Foi uma guerra civil dentro da FLN – com violentos combates e milhares de mortos – entre o “exército do exterior” e os combatentes do ALN. Há confrontos sangrentos no próprio Casbah de Argel. Boumédiène é acusado de nunca ter ter utilizado as suas armas pesadas contra os franceses mas de as usar contra os combatentes do interior. A população da capital manifesta-se gritando : “Sete anos basta!” E manifesta-se também pelo poder dos civis.

Ben Bella autoproclama-se “director da revolução” e anuncia a institucionalização do partido único, contra a opinião da maioria do GPRA e contra “chefes históricos” como Boudiaf, Ait Ahmed, Ben Khedda ou Krim Belkacem.
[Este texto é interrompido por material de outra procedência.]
# Bacillus sp. CRB-7

Carbohydrate-active enzymes of this genome, by CAZy family (locus or protein name [GenBank protein]).
Taxonomy ID: 2874284
Lineage: cellular organisms; Bacteria; Bacillati; Bacillota; Bacilli; Caryophanales; Bacillaceae; Bacillus; unclassified Bacillus (in: firmicutes)
Glycoside Hydrolases (GH) in 26 proteins; GlycosylTransferases (GT) in 40 proteins; Carbohydrate Esterases (CE) in 12 proteins; Auxiliary Activitys (AA) in 2 proteins; Carbohydrate-Binding Modules (CBM) in 17 proteins

GH4 (1): K8M08_15055 (CelF) [UBM48318.1]
GH8 (1): K8M08_00730 [UBM50717.1]
GH13 (5): K8M08_07985 [UBM52082.1]; K8M08_20950 (MalL) [UBM49419.1]; K8M08_23875 (AmyS) [UBM49983.1]; K8M08_10545 (TreC) [UBM52549.1]; K8M08_11595 [UBM52735.1]
GH18 (1): K8M08_22440 [UBM49706.1]
GH18+CBM2 (1): K8M08_11520 [UBM52720.1]
GH18+CE4+GT2 (1): K8M08_24170 [UBM53175.1]
GH23 (1): K8M08_05490 [UBM51604.1]
GH25 (2): K8M08_24085 [UBM50022.1]; K8M08_00145 [UBM50609.1]
GH73 (1): K8M08_04965 [UBM51504.1]
GH78 (1): K8M08_03150 [UBM51159.1]
GH113 (1): K8M08_24985 [UBM50190.1]
GH126 (1): K8M08_14985 [UBM48304.1]
GH170 (3): K8M08_09710 [UBM52408.1]; K8M08_09680 [UBM52402.1]; K8M08_09530 [UBM52374.1]
GHnc (1): K8M08_04255 [UBM51368.1]
GT1 (3): K8M08_00195 [UBM50619.1]; K8M08_03745 [UBM51272.1]; K8M08_00895 [UBM50749.1]
GT2 (8): K8M08_14910 [UBM48289.1]; K8M08_24155 [UBM50034.1]; K8M08_07725 [UBM52030.1]; K8M08_05865 [UBM51676.1]; K8M08_07745 [UBM52034.1]; K8M08_13985 [UBM48110.1]; K8M08_02965 [UBM51127.1]; K8M08_13960 [UBM48105.1]
GT2+GT2 (3): K8M08_04385 [UBM51392.1]; K8M08_11230 [UBM53108.1]; K8M08_11215 [UBM52662.1]
GT4 (5): K8M08_14020 [UBM48117.1]; K8M08_06140 (BshA) [UBM51728.1]; K8M08_14740 [UBM48257.1]; K8M08_05860 [UBM51675.1]; K8M08_17215 [UBM48704.1]
GT5 (1): K8M08_16645 (GlgA) [UBM48594.1]
GT26 (2): K8M08_26935 [UBM50546.1]; K8M08_14025 [UBM48118.1]
GT28 (4): K8M08_19740 (MurG) [UBM49192.1]; K8M08_22320 [UBM49682.1]; K8M08_21475 (MurG) [UBM49518.1]; K8M08_11200 [UBM52659.1]
GT35 (1): K8M08_16650 (GlgP) [UBM48595.1]
GT51 (6): K8M08_02645 [UBM51067.1]; K8M08_06070 [UBM51714.1]; K8M08_14250 [UBM48162.1]; K8M08_06540 [UBM51804.1]; K8M08_08365 [UBM52157.1]; K8M08_10960 [UBM52629.1]
GT102 (1): K8M08_02960 [UBM51126.1]
GT119 (4): K8M08_21470 (SpovE) [UBM49517.1]; K8M08_21290 (FtsW) [UBM49486.1]; K8M08_20225 [UBM49280.1]; K8M08_07750 [UBM52035.1]
GT121 (1): K8M08_05870 [UBM51677.1]
CE4 (9): K8M08_22005 [UBM49622.1]; K8M08_04295 [UBM51375.1]; K8M08_04230 [UBM51363.1]; K8M08_04875 [UBM51486.1]; K8M08_15080 [UBM48323.1]; K8M08_26575 [UBM50480.1]; K8M08_12805 (PdaB) [UBM52936.1]; K8M08_11325 (PdaA) [UBM52682.1]; K8M08_23225 (PdaB) [UBM53168.1]
CE9 (1): K8M08_20740 (NagA) [UBM53153.1]
CE14 (1): K8M08_06145 (Bshb1) [UBM51729.1]
AA10 (1): K8M08_00030 [UBM50586.1]
AA10+CBM5 (1): K8M08_00200 [UBM50620.1]
CBM32 (1): K8M08_01845 [UBM50913.1]
CBM34+GH13 (1): K8M08_20955 [UBM49420.1]
CBM41+CBM48+GH13 (1): K8M08_00490 (PulA) [UBM50675.1]
CBM48+GH13 (1): K8M08_16630 (GlgB) [UBM48591.1]
CBM50 (4): K8M08_06385 [UBM51775.1]; K8M08_06420 [UBM51781.1]; K8M08_18730 (SpoviD) [UBM48996.1]; K8M08_18890 (ExsA) [UBM49028.1]
CBM50+CBM50 (2): K8M08_01835 [UBM50912.1]; K8M08_22245 [UBM49668.1]
CBM50+CBM50+GH18 (1): K8M08_23275 [UBM49866.1]
CBM68+CBM48+GH13 (1): K8M08_17505 (PulA) [UBM48762.1]
CBM92 (1): K8M08_01670 [UBM50887.1]
Carbohydrate-active enzymes of one genome, by CAZy family (locus or protein name [GenBank protein]).
Glycoside Hydrolases (GH) in 73 proteins; GlycosylTransferases (GT) in 49 proteins; Polysaccharide Lyases (PL) in 8 proteins; Carbohydrate Esterases (CE) in 3 proteins; Carbohydrate-Binding Modules (CBM) in 18 proteins

GH1
  Celal_0791 [ADV48125.1]
GH2
  Celal_2497 [ADV49785.1]
  Celal_2500 [ADV49788.1]
  Celal_2523 [ADV49810.1]
  Celal_2474 [ADV49762.1]
  Celal_3583 [ADV50844.1]
GH3
  Celal_0470 [ADV47809.1]
  Celal_1802 [ADV49103.1]
  Celal_2789 [ADV50071.1]
  Celal_3115 [ADV50389.1]
GH5
  Celal_3054 [ADV50329.1]
  endoglucanase (Celal_2753) [ADV50035.1]
  Celal_3584 [ADV50845.1]
GH5+CBM5
  Celal_3912 [ADV51156.1]
GH10
  Celal_0291 [ADV47636.1]
  Celal_0300 [ADV47645.1]
  Celal_0853 [ADV48182.1]
  Celal_0858 [ADV48185.1]
GH11
  Celal_1336 [ADV48650.1]
GH13
  Celal_0048 [ADV47406.1]
  Celal_0977 [ADV48302.1]
  Celal_2535 [ADV49822.1]
GH15
  Celal_0107 [ADV47464.1]
  Celal_2994 [ADV50269.1]
GH16
  Celal_0428 [ADV47770.1]
  Celal_0469 [ADV47808.1]
  β-agarase (CaAga1; Celal_2463) [ADV49752.1]
  Celal_2477 [ADV49765.1]
  Celal_3665 [ADV50920.1]
  Celal_3966 [ADV51210.1]
  Celal_3979 [ADV51223.1]
GH20
  Celal_0302 [ADV47647.1]
GH23
  Celal_0083 [ADV47440.1]
GH23+CBM50+CBM50
  Celal_1506 [ADV48818.1]
GH26
  Celal_0846 [ADV48175.1]
  Celal_0298 [ADV47643.1]
  Celal_1925 [ADV49225.1]
GH28
  Celal_2476 [ADV49764.1]
  Celal_2479 [ADV49767.1]
GH29
  Celal_2459 [ADV49748.1]
  Celal_2466 [ADV49755.1]
  Celal_2469 [ADV49758.1]
  α-L-fucosidase (E03; Celal_2470) [ADV49759.1]
  Celal_2473 [ADV49761.1]
GH31
  Celal_2875 [ADV50153.1]
GH36
  Celal_0756 [ADV48091.1]
GH37
  Celal_1908 [ADV49208.1]
GH43
  Celal_0855 [ADV48184.1]
GH43+CBM91
  Celal_0299 [ADV47644.1]
  Celal_0847 [ADV48176.1]
GH63
  Celal_3851 [ADV51098.1]
GH65
  Celal_0978 [ADV48303.1]
GH73+CBM50
  Celal_0794 [ADV48128.1]
GH82
  Celal_3965 [ADV51209.1]
GH86
  Celal_2494 [ADV49782.1]
GH113
  Celal_0945 [ADV48270.1]
GH114
  Celal_0543 [ADV47882.1]
GH117
  Celal_2475 [ADV49763.1]
  Celal_2522 [ADV49809.1]
GH127
  Celal_0429 [ADV47771.1]
  Celal_0426 [ADV47768.1]
GH130
  Celal_2015 [ADV49312.1]
GH144
  Celal_1799 [ADV49100.1]
  Celal_1800 [ADV49101.1]
GH171
  Celal_0566 [ADV47905.1]
GH173
  Celal_2016 [ADV49313.1]
  Celal_2014 [ADV49311.1]
GHnc
  Celal_1375 [ADV48689.1]
GT1
  Celal_0792 [ADV48126.1]
GT2
  Celal_3470 [ADV50734.1]
  Celal_4127 [ADV51369.1]
  Celal_0951 [ADV48276.1]
  Celal_0952 [ADV48277.1]
  Celal_0091 [ADV47448.1]
  Celal_0186 [ADV47537.1]
  Celal_0312 [ADV47657.1]
  Celal_0313 [ADV47658.1]
  Celal_0738 [ADV48073.1]
  Celal_0941 [ADV48266.1]
  Celal_1025 [ADV48350.1]
  Celal_1578 [ADV48889.1]
  Celal_2644 [ADV49929.1]
  Celal_2800 [ADV50081.1]
  Celal_2801 [ADV50082.1]
  Celal_3051 [ADV50326.1]
  Celal_3780 [ADV51029.1]
  Celal_4149 [ADV51391.1]
  Celal_4261 [ADV51501.1]
GT4
  Celal_1140 [ADV48457.1]
  Celal_1143 [ADV48460.1]
  Celal_1145 [ADV48462.1]
  Celal_1572 [ADV48883.1]
  Celal_3116 [ADV50390.1]
  Celal_3130 [ADV50404.1]
  Celal_3131 [ADV50405.1]
  Celal_3132 [ADV50406.1]
  Celal_3136 [ADV50410.1]
  Celal_1576 [ADV48887.1]
  Celal_1579 [ADV48890.1]
  Celal_1138 (fragment) [WP_052303977.1]
GT5
  Celal_0596 [ADV47935.1]
  Celal_1159 (fragment) [ADV48474.1]
GT9
  Celal_1565 [ADV48876.1]
GT19
  Celal_0914 [ADV48241.1]
GT20
  Celal_0108 [ADV47465.1]
GT28
  Celal_2215 [ADV49509.1]
GT30
  Celal_2020 [ADV49317.1]
GT51
  Celal_1221 [ADV48536.1]
  Celal_1513 [ADV48824.1]
  Celal_2227 [ADV49521.1]
  Celal_2400 [ADV49690.1]
GT119
  Celal_0908 [ADV48235.1]
  Celal_2214 [ADV49508.1]
GT121
  Celal_1573 [ADV48884.1]
GTnc
  Celal_3444 [ADV50709.1]
  Celal_3055 [ADV50330.1]
  Celal_4120 [ADV51362.1]
PL6
  Celal_0442 [ADV47783.1]
  Celal_4222 [ADV51464.1]
PL7
  alginate lyase (Celal_2916) [ADV50194.1]
  Celal_3580 [ADV50841.1]
  Celal_4215 [ADV51457.1]
PL12
  Celal_0441 [ADV47782.1]
PL17
  Celal_4221 [ADV51463.1]
CE6
  Celal_2009 [ADV49306.1]
CE11
  Celal_4167 [ADV51409.1]
CE14
  Celal_3374 [ADV50639.1]
CBM4
  Celal_3275 [ADV50542.1]
CBM6
  Celal_3588 [ADV50849.1]
CBM6+CBM47+PL7
  alginate lyase (CaAly; CAFLDAly; Celal_2915) [ADV50193.1]
CBM48+GH13
  Celal_2874 [ADV50152.1]
  Celal_3568 [ADV50829.1]
CBM50
  Celal_2884 [ADV50162.1]
  Celal_1961 [ADV49259.1]
CBM50+GH19
  Celal_1953 [ADV49251.1]
CBM98+CBM48+GH13
  Celal_2532 [ADV49819.1]
CBM99+CBM99
  Celal_2495 [ADV49783.1]
CBM103+GH16
  Celal_0471 [ADV47810.1]

The entry described above is Cellulophaga algicola DSM 14237.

E contra a memória de Abane ou Ben M’hidi.

No dia 9 de Setembro, as tropas de Boumédiène entram em Argel. A conquista está consumada. Ben Bella será Presidente. O coronel será o seu vice, com a Defesa e os serviços secretos. Bouteflika entra no governo e, um ano depois, será ministro dos Negócios Estrangeiros.

Em 1965, Ben Bella afasta dois ministros do “clã de Oudja” e decide demitir um terceiro, Bouteflika. Boumédiène responde com o golpe de estado de 19 de Junho de 1965. O círculo autoritário está fechado.

Bouteflika é o último elo da cadeia. Há hoje, finalmente, um corte de gerações. Mas o “sistema” tem raízes de meio século. Os vencedores de 1962 criaram aquela Argélia que os manifestantes das sextas-feiras querem agora demolir. Olhando a História, será um trabalho de Hércules.